Poor diets imperilling people and the planet: report

Nearly half the world’s population suffer from poor nutrition linked to too much or not enough food, a global assessment said on November 23 with wide-ranging impacts on health and the planet.

The Global Nutrition Report (GNR), a yearly survey and analysis of the latest data on nutrition and related health issues, found that 48 per cent of people currently eat either too little or too much – resulting in them being overweight, obese or underweight.

At current rates, the report finds, the world will fail to meet eight out of nine nutrition targets set by the World Health Organisation for 2025.

These include reducing child wasting (when children are too thin for their height) and child stunting (when they are too short for their age), and also adult obesity.

The report estimates nearly 150 million children under five years old are stunted, more than 45 million are wasted and nearly 40 million are overweight.

It also finds more than 40 per cent of adults (2.2 billion people) are now overweight or obese.

GNR Independent Expert Group chair Renata Micha told AFP: “Avoidable deaths due to poor diets have grown by 15 per cent since 2010 and poor diets are now responsible for a quarter of all adult deaths.

“Our global findings show that our diets have not improved over the last 10 years and are now a major threat to people’s health and to the planet.”

This year’s GNR is the first to look at global diets and how food choices are affecting people and the planet.

It finds people are failing to consume enough health-promoting foods like fruits and vegetables, particularly in lower-income countries.

Higher-income countries had the highest intake of foods with harmful health impacts like red meat, dairy and sugary drinks.

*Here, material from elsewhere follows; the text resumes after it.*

Column: Table_5.XLSX-T_3h-vs-T_6h_genes_filter_annot-Unnamed_9
Genes (1403): A2M, A4GALT, AAAS, AADAC, ABCA9, ABCB1, ABCB11, ABCB4, ABCB9, ABCC2, ABCC3, ABCG4, ABHD1, ABHD3, ABI3, ABI3BP, ABLIM1, ABR, ABTB2, ACE2, ACOT11, ACOX3, ACSBG1, ACSS1, ACSS2, ACTC1, ACTN2, ACVR2B, ACVRL1, ADA, ADAM11, ADAM12, ADAM19, ADAM22, ADAM8, ADAMTS10, ADAMTS2, ADAMTS5, ADAMTS8, ADAMTS9, ADAMTSL1, ADAMTSL2, ADAMTSL3, ADAP1, ADAP2, ADCY8, ADCYAP1R1, ADGB, ADGRA3, ADGRB1, ADGRF4, ADGRG1, ADGRG7, ADGRV1, ADM, ADORA1, ADORA2B, ADRA2A, ADTRP, AGBL1, AGMAT, AGTR1, AGXT2, AHDC1, AK9, AKR1D1, ALDH1A1, ALDH1A2, ALDH1L2, ALPK3, AMPD2, ANAPC16, ANGPT1, ANGPT2, ANGPTL1, ANGPTL7, ANK1, ANKEF1, ANKH, ANKRD1, ANKRD24, ANKRD42, ANLN, ANO1, ANO6, ANO9, ANPEP, AP1S3, APCDD1L, APOB, AQP1, AQP11, AQP3, AQP7, AR, ARC, ARHGAP18, ARHGAP19, ARHGAP23, ARHGAP27, ARHGAP28, ARHGEF16, ARHGEF26, ARPP21, ARSI, ASAH2, ASB2, ASB9, ASIC1, ASPHD2, ASPM, ASS1, ATF3, ATP10B, ATP1A3, ATP2A3, ATP2B2, ATP2C2, ATP6V0A4, ATP8A2, ATP8B3, AURKA, B3GALT1, B3GAT1, B4GALNT4, B9D1, BAIAP2L1, BAMBI, BCAR3, BCL11A, BCL2L15, BCORL1, BDKRB2, BDNF, BEND6, BEND7, BFSP2, BID, BLK, BLNK, BLVRA, BMF, BMP2, BMP6, BMPER, BMPR1B, BMPR2, BNC1, BOC, BORA, BPI, BRSK2, BST1, BUB1, BUB1B, C1QTNF4, C1QTNF6, C3AR1, C7, CA10, CABLES1, CABYR, CACFD1, CACHD1, CACNA1H, CACNA2D3, CACNB2, CALCRL, CALHM2, CALHM6, CAMK4, CAMKK1, CARD11, CARD9, CARMIL1, CARS1, CBLN2, CCBE1, CCDC177, CCDC39, CCDC63, CCDC77, CCDC85C, CCL19, CCN4, CCN5, CCNA2, CCNB2, CCND3, CCNF, CCR7, CD2, CD2AP, CD3D, CD4, CD59, CD74, CD9, CD96, CDC7, CDCA3, CDH26, CDH5, CDHR5, CDK5R1, CDR2L, CDT1, CEND1, CENPF, CENPI, CENPO, CEP126, CEP128, CEP55, CEP95, CERCAM, CERS1, CERS6, CFAP100, CFAP184, CGAS, CGN, CHCHD7, CHD3, CHGA, CHN2, CHODL, CHRD, CHRDL2, CHRM2, CHRM3, CHRNA4, CHST15, CHSY3, CHTF18, CISH, CIT, CKAP2L, CKB, CLCNKB, CLEC3B, CLIC6, CLSPN, CLTRN, CLVS2, CMKLR1, CMKLR2, CMTM7, CNN3, CNPPD1, CNRIP1, CNTNAP2, COG2, COL17A1, COL19A1, COL1A1, COL1A2, COL22A1, COL24A1, COL2A1, COL4A3, COL4A4, COL4A5, COL4A6, COL5A1, COL6A1, COL6A6, COL8A2, COL9A1, COL9A2, COMP, COQ8A, CORIN, CORO2B, CP, CPAP, CPB1, CPD, CPE, CPED1, CPM, CPNE1, CPNE4, CR1, CREB3L1, CREB3L3, CREB5, CRH, CS, CSF1R, CSF3R, CTBP2, CTNNA3, CTXN1, CXADR, CYGB, CYTL1, CYYR1, DAAM1, DAB2, DACT2, DAPP1, DBN1, DCBLD1, DCDC2, DCHS1, DDC, DDIT4, DDX11, DEF6, DENND2A, DENND5B, DEPDC1, DGAT2, DHRS12, DIAPH3, DIPK1B, DIRAS1, DIXDC1, DKK2, DLC1, DLGAP2, DLGAP3, DLGAP5, DMD, DNAAF2, DNAH3, DNAH9, DNAJA1, DNAJC12, DNAL4, DOC2B, DOCK2, DOCK8, DOK5, DPF3, DPH6, DPT, DPYSL3, DPYSL4, DRD1, DRD4, DUOXA2, DYNC2I1, DYNLT2, DYRK2, DZIP1, DZIP1L, ECT2, EDARADD, EDEM2, EDN2, EDNRA, EEF1A2, EEIG2, EEPD1, EFEMP1, EGLN3, EGR3, EHF, EHHADH, EIF5, ELAVL4, ELF3, ELFN2, ELL2, EMILIN2, ENDOD1, ENO2, ENPEP, ENPP4, ENTPD1, ENTPD3, EPB41L3, EPHA1, EPHA10, EPHX4, EPM2A, EPPK1, EPS15, EPS8L2, ERCC6L, ESPL1, ESR1, ESRP2, ESRRB, ESYT3, ETV4, EVI2B, EXOC3L4, EYA2, EYS, F8, FABP6, FAM107A, FAM107B, FAM131A, FAM131B, FAM135B, FAM13B, FAM13C, FAM180A, FAM184A, FAM184B, FAM20A, FAM20C, FAM3D, FAM43A, FANCA, FANCD2, FANCE, FAT2, FBN2, FBXL22, FBXO4, FBXO41, FCGBP, FDFT1, FDXR, FFAR4, FGD4, FGFR3, FGL1, FGL2, FHL2, FHOD3, FKBP1B, FLOT2, FLRT3, FLVCR2, FMNL1, FN1, FNDC1, FOSB, FOXF1, FOXI3, FOXJ1, FOXM1, FOXP4, FRAS1, FREM1, FREM2, FRMPD4, FRRS1, FSHB, FSHR, FSTL5, FZD10, FZD2, FZD7, FZD8, GABRA3, GABRA4, GABRA5, GABRD, GABRR1, GAD2, GADD45G, GALNT12, GALNT15, GALNT16, GALNT17, GALNT5, GALNT6, GALNT8, GAMT, GAS2L3, GATA5, GCAT, GCHFR, GCNT1, GDF10, GFRA1, GHR, GHRHR, GHRL, GINS1, GINS2, GJB7, GJC1, GLCCI1, GLIPR1, GLIS3, GLYCTK, GMIP, GNB5, GNG2, GOLPH3L, GPC3, GPD1, GPM6B, GPR143, GPR157, GPR158, GPR171, GPR174, GPR26, GPR3, GPR37, GPR65, GPR68, GPR82, GPRC5A, GPRIN3, GPT2, GRB14, GREB1L, GREM2, GRHL1, GRHL3, GRIA4, GRIK2, GRIN2A, GRIN3B, GRK6, GRM3, GRM4, GRP, GRTP1, GSE1, GSG1L, GSTO1, GTPBP8, GTSE1, GUCY1A1, GUCY2C, GYPC, GYS2, H6PD, HAND1, HAO2, HAPLN1, HAVCR1, HFM1, HHIP, HHIPL2, HIBADH, HMCN1, HMGA2, HMGB2, HMOX1, HOMER3, HORMAD2, HOXA2, HOXA5, HOXB3, HOXC4, HOXC8, HOXD11, HPDL, HPS6, HRH1, HSD11B2, HSPA12A, HTR4, HTRA3, HUNK, ICA1, ICOSLG, IFFO1, IFIH1, IFNG, IFNLR1, IFT25, IGF1, IGF2, IGF2BP1, IGFBP3, IGFBP4, IGSF11, IGSF6, IGSF9B, IKZF1, IKZF3, IKZF4, IL12RB1, IL13RA1, IL15, IL17C, IL18, IL1RAPL2, IL20RA, IL22RA1, IL22RA2, IL23R, IL2RG, IL33R, IL7, INHBA, INHBC, INPP4B, INPP5A, INPP5D, INSC, INTU, IQGAP3, IQSEC3, IRF1, IRF6, IRS2, ISCA2, ISLR2, ISM1, ITGA3, ITGAD, ITGB4, ITGB8, ITIH2, ITIH3, ITPKB, ITPRIP, IYD, JDP2, JPH3, KALRN, KANK1, KANK4, KCNA3, KCNA6, KCNC1, KCNE4, KCNG2, KCNH1, KCNH7, KCNIP1, KCNIP2, KCNIP4, KCNJ12, KCNJ5, KCNJ9, KCNK12, KCNK17, KCNK2, KCNMA1, KCNMB2, KCNQ1, KCNQ2, KCNV1, KCTD16, KHDRBS2, KIAA0825, KIAA1671, KIF11, KIF13B, KIF18B, KIF20A, KIF21B, KIF24, KIF25, KIF26A, KIF26B, KIF2C, KIF6, KIT, KL, KLF3, KLF6, KLHL6, KMO, KNDC1, KNL1, KPNA2, KPNA5, KRT15, L3HYPDH, LAMA1, LAMA2, LAMC2, LAMP5, LAT2, LCP1, LCP2, LDLRAD1, LEF1, LHCGR, LHX2, LIMD2, LIMS1, LIPC, LMBRD1, LMCD1, LOX, LOXL2, LRAT, LRATD1, LRRC17, LRRC32, LRRC3B, LRRC4, LRRC42, LRRC7, LRRC75B, LRRN3, LRTM2, LTBP2, LUM, LY86, LY96, LYPD1, LYVE1, MAB21L1, MAD1L1, MAD2L1, MALT1, MAP10, MAP3K13, MAP3K15, MAP3K19, MAP3K6, MAP7D2, MAPK10, MAPK11, MAPK8IP2, MAPT, MASP2, MAST3, MAT1A, MATN2, MB21D2, MCM10, MCM2, MCM5, MCM8, MCPH1, MCTP1, MCTP2, MDFI, MDM4, ME1, MECOM, MECR, MEGF10, MEGF6, MEIS1, MERTK, METTL24, MFAP3L, MFAP5, MICALL2, MICU3, MILR1, MKX, MLH3, MLKL, MLNR, MLPH, MLXIPL, MME, MMP1, MMP13, MMP3, MMP7, MMP9, MMS22L, MN1, MOGAT2, MOXD1, MPEG1, MPZL3, MRAP2, MRPL34, MRPL51, MRS2, MSLN, MST1R, MTM1, MTMR9, MUTYH, MXRA5, MYCBPAP, MYH11, MYH7B, MYLIP, MYO1G, MYO5B, MYO5C, MYO6, MYOM3, MYOT, MYOZ2, N4BP1, NAALADL2, NAIF1, NAPEPLD, NCALD, NCAM2, NCAPD2, NCAPD3, NCAPG, NCAPH, NCF2, NCF4, NCOA7, NDC80, NDFIP2, NDNF, NDP, NEFH, NEFL, NEFM, NEMP1, NEXN, NFAM1, NFASC, NFATC2, NFIA, NGF, NGFR, NHSL2, NIN, NINJ2, NKAIN4, NKIRAS1, NLGN3, NMRK2, NOG, NOX4, NOXA1, NPC2, NPHP1, NPHP3, NPTX2, NR0B1, NR1H4, NR2F2, NR3C1, NR4A3, NRIP2, NRP2, NRROS, NSD2, NT5C1A, NT5E, NT5M, NTF3, NTNG2, NTRK3, NTS, NUAK2, NUDT13, NUGGC, NUP160, NUSAP1, NXPH2, OBSCN, OCSTAMP, OGA, OIP5, OLFML2B, OMD, OMG, OSBPL9, OSCP1, OSGIN1, OSR1, OSR2, OSTN, OTOF, OTUD7A, P2RY1, P3H2, P3H4, PACSIN2, PADI1, PADI2, PAK1, PAK5, PALB2, PAN2, PANK1, PANX2, PAPPA, PAPPA2, PAQR8, PARP14, PARPBP, PASK, PBK, PCDH1, PCDH18, PCDH19, PCDH20, PCLO, PCSK5, PCSK6, PCSK9, PDCD1LG2, PDE1A, PDE1C, PDE3A, PDE3B, PDGFB, PDGFC, PDGFRB, PDLIM3, PELI2, PEX11A, PEX13, PGAP2, PGAP4, PHACTR2, PHF19, PHF2, PHF21B, PHYHD1, PHYHIPL, PI15, PIEZO1, PIEZO2, PIH1D2, PIK3AP1, PIK3R5, PITPNM1, PITX2, PITX3, PKDCC, PKDREJ, PKIG, PKP2, PLA2G10, PLA2G15, PLA2G3, PLA2G4A, PLAC9, PLAU, PLCB2, PLCD4, PLCG1, PLCG2, PLCL1, PLCL2, PLCXD1, PLD1, PLEKHG1, PLEKHS1, PLIN1, PLIN3, PLK1, PLK2, PLK4, PLPP1, PLPP4, PLPP7, PM20D2, PMP22, PODXL, POSTN, PPARG, PPFIA2, PPIP5K2, PPM1E, PPM1H, PPP1R16B, PPP1R3B, PPP1R3C, PPP2R2B, PPP4R4, PRC1, PRDM16, PRELP, PRG4, PRICKLE2, PRIMPOL, PRKAA1, PRKAA2, PRKCE, PRKCQ, PRKN, PROC, PRR11, PRRG4, PRRX1, PRSS12, PRSS23, PRSS35, PSAT1, PSD, PSTPIP1, PSTPIP2, PTBP3, PTGER2, PTGES, PTGR1, PTK2B, PTPN13, PTPN22, PTPN3, PTPN6, PTPRG, PTPRK, PTPRM, PTPRU, PTX3, QRFPR, RAB11FIP5, RAB26, RAB36, RAB39A, RAB40B, RAC2, RACGAP1, RAD18, RAD51, RAD54B, RAPGEF5, RARB, RASGEF1A, RASGEF1C, RASGRP3, RASL11A, RASSF8, RBFOX1, RBM41, RBM44, RCSD1, RD3, REL, RELN, REM1, RESF1, RET, RFESD, RFLNA, RFX2, RGCC, RGR, RGS11, RGS16, RGS18, RGS2, RGS20, RGS5, RGS6, RGS7, RHCG, RHOB, RIBC2, RIC8A, RIMBP2, RIMS3, RNASEL, RND2, RNF144A, RNF152, RNF166, RNF17, RNF26, ROBO1, ROBO4, ROCK2, ROGDI, RORB, ROS1, RPS6KA3, RRAD, RREB1, RRM2, RSAD2, RSPH3, RUFY1, RUMY1, RUNX1T1, RXFP1, RYR2, SACK1F, SACK1H, SAE1, SAMSN1, SANBR, SARM1, SASH3, SCG2, SCML2, SCN2A, SCN3B, SCNN1B, SCNN1G, SCT, SDC3, SDK2, SELE, SELENOP, SEMA3E, SEMA4A, SEMA4B, SEMA4D, SEMA4G, SEMA5B, SEMA6A, SERINC5, SERPINB12, SERPINF2, SERTAD4, SEZ6L, SGIP1, SGK1, SGK2, SGMS1, SGMS2, SGO1, SGSM2, SH2D3C, SH2D4A, SH3BGR, SH3BP1, SH3GL3, SH3PXD2B, SH3TC2, SHANK2, SHROOM3, SIDT1, SIK2, SIMC1, SINHCAF, SIPA1L1, SIRT4, SKA1, SKIDA1, SLC13A5, SLC15A1, SLC16A10, SLC16A12, SLC16A9, SLC18A1, SLC1A2, SLC22A23, SLC22A3, SLC22A5, SLC24A4, SLC25A21, SLC26A3, SLC26A4, SLC26A9, SLC27A1, SLC27A6, SLC2A10, SLC2A5, SLC34A2, SLC36A4, SLC38A4, SLC39A12, SLC39A14, SLC40A1, SLC43A2, SLC44A5, SLC46A2, SLC46A3, SLC4A10, SLC4A11, SLC4A8, SLC5A11, SLC66A1, SLC6A14, SLC7A11, SLC8A1, SLCO2A1, SLCO4C1, SLIT2, SLX4IP, SMAD1, SMAD2, SMIM18, SMPD3, SMYD1, SNAP91, SNN, SNRPE, SNX20, SNX30, SNX33, SOBP, SORBS2, SORCS3, SORD, SOWAHA, SOX6, SOX7, SOX9, SPATA20, SPDL1, SPECC1, SPOCK1, SPP1, SPTLC3, SRCIN1, SRD5A3, SRGAP2, SRPX2, SSBP2, SSRP1, SSTR1, SSTR2, SSTR3, ST3GAL5, ST6GALNAC5, ST8SIA6, STARD13, STARD5, STAT4, STC1, STC2, STEAP1, STEAP2, STEAP3, STEAP4, STIL, STK17A, STK3, STK32B, STMN2, STMN4, STOX2, STRA6, STRIP2, STX11, STYXL1, SULF2, SULT6B1, SUPT16H, SUSD4, SV2A, SYK, SYN2, SYN3, SYNDIG1, SYNDIG1L, SYNM, SYNPO2, SYT1, SYT6, SYT7, SYTL5, TAGLN2, TANGO6, TAPBPL, TBC1D2, TBXAS1, TC2N, TCF21, TCF4, TCF7L1, TCF7L2, TDRP, TEK, TEKT1, TERT, TESC, TET2, TFAP2E, TFCP2L1, TFEC, TGFBI, TGFBR2, TGFBR3, TGM4, THBS3, THEMIS, THRB, THSD4, TIMP3, TIPE1, TIPE3, TK1, TLL2, TLN1, TLR3, TMCO4, TMEM108, TMEM117, TMEM130, TMEM132D, TMEM138, TMEM161A, TMEM171, TMEM178B, TMEM184A, TMEM25, TMEM26, TMEM71, TMEM86A, TMEM9, TMIGD1, TMOD2, TMPRSS6, TNC, TNFAIP6, TNFRSF13B, TNFRSF18, TNFRSF19, TNFRSF1B, TNFRSF4, TNFRSF8, TNFSF11, TNFSF4, TNFSF8, TNN, TNNI1, TOP2A, TOPAZ1, TOX3, TPBG, TPCN2, TPH2, TPTE2, TPX2, TRADD, TRAF3, TRAF3IP3, TRAF4, TRAIP, TRIB2, TRIL, TRIM2, TRIM24, TRIM45, TRIM7, TRMT61A, TRMT9B, TRPC4, TRPC7, TRPM1, TRPM2, TRPM3, TSHR, TSHZ1, TSNARE1, TSPAN13, TSPOAP1, TTC16, TTC29, TTC39A, TTK, TTN, TUBA1C, TUSC3, TWF1, TWIST2, TYR, TYRO3, UAP1L1, UBXN10, UCN3, UFSP2, UGT8, UNC13D, UNC5C, UNG, UPF3A, USP53, UTRN, VAT1L, VCAN, VEPH1, VGLL3, VPS37D, VPS54, VSNL1, VSTM5, VTN, VWA1, VWA3B, VWC2, VWF, WDFY2, WDPCP, WDR18, WDR62, WDR72, WDR90, WEE2, WFDC1, WFIKKN1, WHRN, WIF1, WNT16, WNT2B, WNT4, WNT8B, XK, YTHDF3, ZBTB25, ZBTB47, ZC2HC1C, ZC3H12A, ZC3H4, ZDHHC1, ZDHHC17, ZFAND4, ZFHX3, ZFR2, ZMAT4, ZNF185, ZNF197, ZNF385C, ZNF395, ZNF423, ZNF469, ZNF804B, ZNF827, ZP2, ZPLD1, ZSWIM2, ZSWIM5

Consumption of harmful foods is on the rise, the report found, with red and processed meat already at almost five times the maximum recommendation of one serving a week.

The report notes that current global nutrition targets do not mention diet, with the exception of limiting sodium, and recommends new, more holistic targets.

“The science supports a food-based approach or diet-pattern approach in assessing the impacts on health and the environment,” Micha said.

In line with other estimates, the GNR calculated global food demand generated some 35 per cent of greenhouse gas emissions in 2018.

“Animal-source foods have generally higher environmental footprints per product than plant-based foods,” the report said.

“Consequently, they were responsible for the majority of food-related greenhouse gas emissions and land use, with particularly large impacts from beef, lamb and dairy.”

The report called for urgent funding to improve nutrition across the globe, particularly as Covid-19 has pushed an estimated additional 155 million people into extreme poverty.

The GNR estimates the nutrition spending will need to increase by nearly $4 billion annually until 2030 to meet stunting, wasting, maternal anaemia and breastfeeding targets alone.